• TASK DETAILS:
Begin at the first line of the records below and, please, give each line again exactly until the line with "Dipeptide transport via ABC system (ala-glu)" is included.

Source records:
= = = =

Lead (Pb+2) ABC transporter | Pb [c0bsp] + H2O [c0bsp] + ATP [c0bsp] => Pb [extracellular space] + ADP [c0bsp] + Phosphate [c0bsp] + H+ [c0bsp] | several | - | fig|6666666.1000596.peg.1968 or fig|6666666.1000596.peg.1888 or fig|6666666.1000596.peg.3219 | -
oligopeptide transporting ATPase | L-alanylglycine [extracellular space] + H2O [c0bsp] + ATP [c0bsp] => L-alanylglycine [c0bsp] + ADP [c0bsp] + Phosphate [c0bsp] + H+ [c0bsp] | several | 3.6.3.23, 3.A.1.5.- | fig|6666666.1000596.peg.1329 or fig|6666666.1000596.peg.405 | -
Dipeptide transport via ABC system (ala-thr) | ala-L-Thr-L [extracellular space] + H2O [c0bsp] + ATP [c0bsp] => ala-L-Thr-L [c0bsp] + ADP [c0bsp] + Phosphate [c0bsp] + H+ [c0bsp] | several | 3.A.1.5.- | fig|6666666.1000596.peg.1329 or fig|6666666.1000596.peg.405 | -
phosphate ABC transporter permease protein | PPi [c0bsp] + H+ [c0bsp] => PPi [extracellular space] + H+ [extracellular space] | several | - | fig|6666666.1000596.peg.1255 or fig|6666666.1000596.peg.492 | -
Dipeptide transport via ABC system (ala-glu) | ala-L-glu-L [extracellular space] + H2O [c0bsp] + ATP [c0bsp] => ala-L-glu-L [c0bsp] + ADP [c0bsp] + Phosphate [c0bsp] + H+ [c0bsp] | several | 3.A.1.5.- | fig|6666666.1000596.peg.1329 or fig|6666666.1000596.peg.405 | -
salicin transport via PEP:Pyr PTS | Salicin [extracellular space] + Phosphoenolpyruvate [c0bsp] <=> Salicin-6P [c0bsp] + Pyruvate [c0bsp] | several | - | (fig|6666666.1000596.peg.1493 or fig|6666666.1000596.peg.3045) and (fig|6666666.1000596.peg.1493 or fig|6666666.1000596.peg.3045) and unknown gene and (fig|6666666.1000596.peg.1493 or fig|6666666.1000596.peg.3045) and fig|6666666.1000596.peg.2768 | -
D-glucosamine transport via PEP:Pyr PTS | GLUM [extracellular space] + Phosphoenolpyruvate [c0bsp] <=> D-Glucosamine [c0bsp] + Pyruvate [c0bsp] | several | - | fig|6666666.1000596.peg.2768 and unknown gene | -
D-fructose transport via PEP:Pyr PTS | D-Fructose [extracellular space] + Phosphoenolpyruvate [c0bsp] <=> D-fructose-1-phosphate [c0bsp] + Pyruvate [c0bsp] | several | - | fig|6666666.1000596.peg.2770 and fig|6666666.1000596.peg.2770 and fig|6666666.1000596.peg.2770 and unknown gene and fig|6666666.1000596.peg.2768 | -
mannitol transport via PEP:Pyr PTS | D-Mannitol [extracellular space] + Phosphoenolpyruvate [c0bsp] <=> D-mannitol-1-phosphate [c0bsp] + Pyruvate [c0bsp] | several | - | fig|6666666.1000596.peg.2599 and fig|6666666.1000596.peg.2599 and fig|6666666.1000596.peg.2597 and unknown gene and fig|6666666.1000596.peg.2768 | -
maltose transport via PEP:Pyr PTS | Maltose [extracellular space] + Phosphoenolpyruvate [c0bsp] <=> maltose-6-phosphate [c0bsp] + Pyruvate [c0bsp] | several | - | unknown gene and (fig|6666666.1000596.peg.2242 or fig|6666666.1000596.peg.3232) and fig|6666666.1000596.peg.2768 and (fig|6666666.1000596.peg.2242 or fig|6666666.1000596.peg.3232) | -
sucrose transport via PEP:Pyr PTS | Sucrose [extracellular space] + Phosphoenolpyruvate [c0bsp] <=> 6-Phosphosucrose [c0bsp] + Pyruvate [c0bsp] | several | - | fig|6666666.1000596.peg.2768 and unknown genes | -
Galactitol transport via PEP:Pyr PTS | Dulcose [extracellular space] + Phosphoenolpyruvate [c0bsp] <=> Galactitol [c0bsp] + Pyruvate [c0bsp] | several | - | unknown gene and fig|6666666.1000596.peg.1685 and fig|6666666.1000596.peg.1684 and unknown gene and fig|6666666.1000596.peg.2768 | -
N-Acetyl-D-glucosamine transport via PEP:Pyr PTS | N-Acetyl-D-glucosamine [extracellular space] + Phosphoenolpyruvate [c0bsp] <=> Pyruvate [c0bsp] + N-Acetyl-D-glucosamine [c0bsp] | several | - | (fig|6666666.1000596.peg.3042 or fig|6666666.1000596.peg.3043) and unknown gene and fig|6666666.1000596.peg.2768 and (fig|6666666.1000596.peg.3043 or fig|6666666.1000596.peg.3042) | -
A KEGG organism pathway
Organism: Pseudomonas tritici (Prokaryotes > Bacteria > other Gammaproteobacteria > Pseudomonas) (part 2 of 2)

## Reaction sequence 14
(4) [Glycine cleavage system H]-N6-octanoyl-L-lysine => Dihydrolipoylprotein. [Glycine cleavage system H]-N6-octanoyl-L-lysine + [Fe-S] cluster scaffold protein carrying a [4Fe-4S]2+ cluster + 2 S-Adenosyl-L-methionine + 2 Reduced [2Fe-2S] ferredoxin + 8 H+ <=> Dihydrolipoylprotein + [Fe-S] cluster scaffold protein + 2 Hydrogen sulfide + 4 Fe2+ + 2 L-Methionine + 2 5'-Deoxyadenosine + 2 Oxidized [2Fe-2S] ferredoxin (R12424, EC 2.8.1.8). Catalysed by lipoyl synthase: lipA.

## Reaction sequence 15
(1) L-Glutamate => gamma-L-Glutamyl-L-cysteine. ATP + L-Glutamate + L-Cysteine <=> ADP + Orthophosphate + gamma-L-Glutamyl-L-cysteine (R00894, EC 6.3.2.2). Catalysed by glutamate---cysteine ligase: gshA (HU722_0002235).
(2) gamma-L-Glutamyl-L-cysteine => Glutathione. ATP + gamma-L-Glutamyl-L-cysteine + Glycine <=> ADP + Orthophosphate + Glutathione (R00497, EC 6.3.2.3). Catalysed by glutathione synthase: gshB (HU722_0027765).

## Reaction sequence 16
(1) Uroporphyrinogen III => Precorrin 2. Reaction R03194 (cysG, cobA, HU722_0028610), as in step 6 of reaction sequence 5.
(2) Precorrin 2 => Precorrin 3A. S-Adenosyl-L-methionine + Precorrin 2 <=> S-Adenosyl-L-homocysteine + Precorrin 3A + H+ (R03948, EC 2.1.1.130). Catalysed by precorrin-2/cobalt-factor-2 C20-methyltransferase: HU722_0003935.
(3) Precorrin 3A => Precorrin 3B. Precorrin 3A + Oxygen + NADH + H+ <=> Precorrin 3B + NAD+ + H2O (R05217, EC 1.14.13.83). Catalysed by precorrin-3B synthase: cobG (HU722_0003925).
(4) Precorrin 3B => Precorrin 4. S-Adenosyl-L-methionine + Precorrin 3B <=> S-Adenosyl-L-homocysteine + Precorrin 4 (R05180, EC 2.1.1.131). Catalysed by cobalt-precorrin 5A hydrolase / cobalt-factor III methyltransferase / precorrin-3B C17-methyltransferase: cobJ (HU722_0003940).
(5) Precorrin 4 => Precorrin 5. S-Adenosyl-L-methionine + Precorrin 4 <=> S-Adenosyl-L-homocysteine + Precorrin 5 (R05181, EC 2.1.1.133). Catalysed by precorrin-4/cobalt-precorrin-4 C11-methyltransferase: cobM (HU722_0013180).
(6) Precorrin 5 => Precorrin 6X. Precorrin 6X + Acetate + S-Adenosyl-L-homocysteine <=> Precorrin 5 + S-Adenosyl-L-methionine + H2O (R05219, EC 2.1.1.152). Catalysed by precorrin-6A synthase: cobF (HU722_0012260).
(7) Precorrin 6X => Precorrin 6Y. Precorrin 6Y + NADP+ <=> Precorrin 6X + NADPH + H+ (R05150, EC 1.3.1.54). Catalysed by precorrin-6A/cobalt-precorrin-6A reductase: HU722_0003915.
(8) Precorrin 6Y => Precorrin 8X. 2 S-Adenosyl-L-methionine + Precorrin 6Y <=> 2 S-Adenosyl-L-homocysteine + Precorrin 8X + CO2 (R05149, EC 2.1.1.132). Catalysed by precorrin-6B C5,15-methyltransferase / cobalt-precorrin-6B C5,C15-methyltransferase: HU722_0003920.
(9) Precorrin 8X <=> Hydrogenobyrinate (R05177, EC 5.4.99.61). Catalysed by precorrin-8X/cobalt-precorrin-8 methylmutase: HU722_0003930.
(10) Hydrogenobyrinate => Hydrogenobyrinate a,c diamide. Hydrogenobyrinate + 2 L-Glutamine + 2 ATP + 2 H2O <=> Hydrogenobyrinate a,c diamide + 2 Orthophosphate + 2 L-Glutamate + 2 ADP (R05224, EC 6.3.5.9). Catalysed by cobyrinic acid a,c-diamide synthase: HU722_0021115.
(11) Hydrogenobyrinate a,c diamide => Cob(II)yrinate a,c diamide. Hydrogenobyrinate a,c diamide + Cobalt ion + ATP + H2O <=> Cob(II)yrinate a,c diamide + Orthophosphate + ADP + H+ (R05227, EC 6.6.1.2). Catalysed by cobaltochelatase CobN: cobN (HU722_0013210).
GCA_025148125.1 (dienerlab/2026_strain_course): norspermidine biosynthesis
Organism: an organism or community that the file does not name
3 reactions and 4 genes.

1. ATP:L-aspartate 4-phosphotransferase (rxn00337_c0), EC 2.7.2.4
   ATP + L-Aspartate ⇌ ADP + 4-Phospho-L-aspartate  (cytosol)
   Genes: CP102267_1_1102 or CP102267_1_3515

2. L-Aspartate-4-semialdehyde:NADP+ oxidoreductase (phosphorylating) (rxn01643_c0), EC 1.2.1.11
   Phosphate + NADP + L-Aspartate4-semialdehyde ⇌ H+ + NADPH + 4-Phospho-L-aspartate  (cytosol)
   Genes: CP102267_1_1267

3. L-2,4-diaminobutyrate:2-oxoglutarate 4-aminotransferase (rxn04786_c0), EC 2.6.1.76
   L-Glutamate + L-Aspartate4-semialdehyde ⇌ 2-Oxoglutarate + L-2,4-Diaminobutyrate  (cytosol)
   Genes: CP102267_1_445

Genes: CP102267_1_1102, CP102267_1_3515, CP102267_1_1267, CP102267_1_445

= = = =

• RESULT OF THIS TASK:
Lead (Pb+2) ABC transporter | Pb [c0bsp] + H2O [c0bsp] + ATP [c0bsp] => Pb [extracellular space] + ADP [c0bsp] + Phosphate [c0bsp] + H+ [c0bsp] | several | - | fig|6666666.1000596.peg.1968 or fig|6666666.1000596.peg.1888 or fig|6666666.1000596.peg.3219 | -
oligopeptide transporting ATPase | L-alanylglycine [extracellular space] + H2O [c0bsp] + ATP [c0bsp] => L-alanylglycine [c0bsp] + ADP [c0bsp] + Phosphate [c0bsp] + H+ [c0bsp] | several | 3.6.3.23, 3.A.1.5.- | fig|6666666.1000596.peg.1329 or fig|6666666.1000596.peg.405 | -
Dipeptide transport via ABC system (ala-thr) | ala-L-Thr-L [extracellular space] + H2O [c0bsp] + ATP [c0bsp] => ala-L-Thr-L [c0bsp] + ADP [c0bsp] + Phosphate [c0bsp] + H+ [c0bsp] | several | 3.A.1.5.- | fig|6666666.1000596.peg.1329 or fig|6666666.1000596.peg.405 | -
phosphate ABC transporter permease protein | PPi [c0bsp] + H+ [c0bsp] => PPi [extracellular space] + H+ [extracellular space] | several | - | fig|6666666.1000596.peg.1255 or fig|6666666.1000596.peg.492 | -
Dipeptide transport via ABC system (ala-glu) | ala-L-glu-L [extracellular space] + H2O [c0bsp] + ATP [c0bsp] => ala-L-glu-L [c0bsp] + ADP [c0bsp] + Phosphate [c0bsp] + H+ [c0bsp] | several | 3.A.1.5.- | fig|6666666.1000596.peg.1329 or fig|6666666.1000596.peg.405 | -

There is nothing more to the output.